Ok so I have to share this one with everyone, despite how disturbing it is to me. So I had my standard male genitourinary and rectal exam a few weeks ago, and I just keep relaying one quote to everyone that asks how it went.
So we finished up the awkward exam of the male genitals (junk or twig and two berries if you will) and perenium (the taint or grundle for the anatomically disinclined). I've plucked this guys spermatic cords about 5 times and have had my finger up into his inguinal canal to feel his hernia...crossing all sorts of boundaries that I've never crossed with another man's junk, with minimal public display of discomfort. The patient/actor/educator turns around to the three of us males in the room and says:
"Hold up your hands."
We oblige. Pointing to the large-handed former football player, he deadpan says "Ok, you've got the biggest fingers, you're going to go first and open me up."
Great way to make things comfortable and welcoming for all with that visual aid...whilst I insert my fingers into your rectum...ugh.

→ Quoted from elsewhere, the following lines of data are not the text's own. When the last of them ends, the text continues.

Organism: Anas platyrhynchos (Mallard) (Anas boschas)

Sub-pathway: L-arginine from L-ornithine and carbamoyl phosphate
Step 3 of 3: Argininosuccinate lyase, gene ASL2, UniProt P24058, EC 4.3.2.1
  2-(N(omega)-L-arginino)succinate = fumarate + L-arginine [RHEA:24020] PMID:10029536, PMID:11258884, PMID:11698398, PMID:15320872, PMID:9369472
  Function: Delta crystallin, the principal crystallin in embryonic lens, is found only in birds and reptiles. This protein also functions as an enzymatically active argininosuccinate lyase.

Pathway: L-arginine biosynthesis (amino-acid biosynthesis) in Anas platyrhynchos (Mallard) (Anas boschas).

Thanks for that again. I'll definitely be rushing to do my requisite 10 observed rectals on my surgery rotation in July after that experience.
1 comment:
That is awkward on so many levels. I don't know whether I should laugh or cry-- your posts seem to do that to me. *applauds*
I mean, if someone came up to you six years ago and told you you'd end up spending the majority of your young adult life sticking your fingers into people's nether regions, wouldn't you have called the police?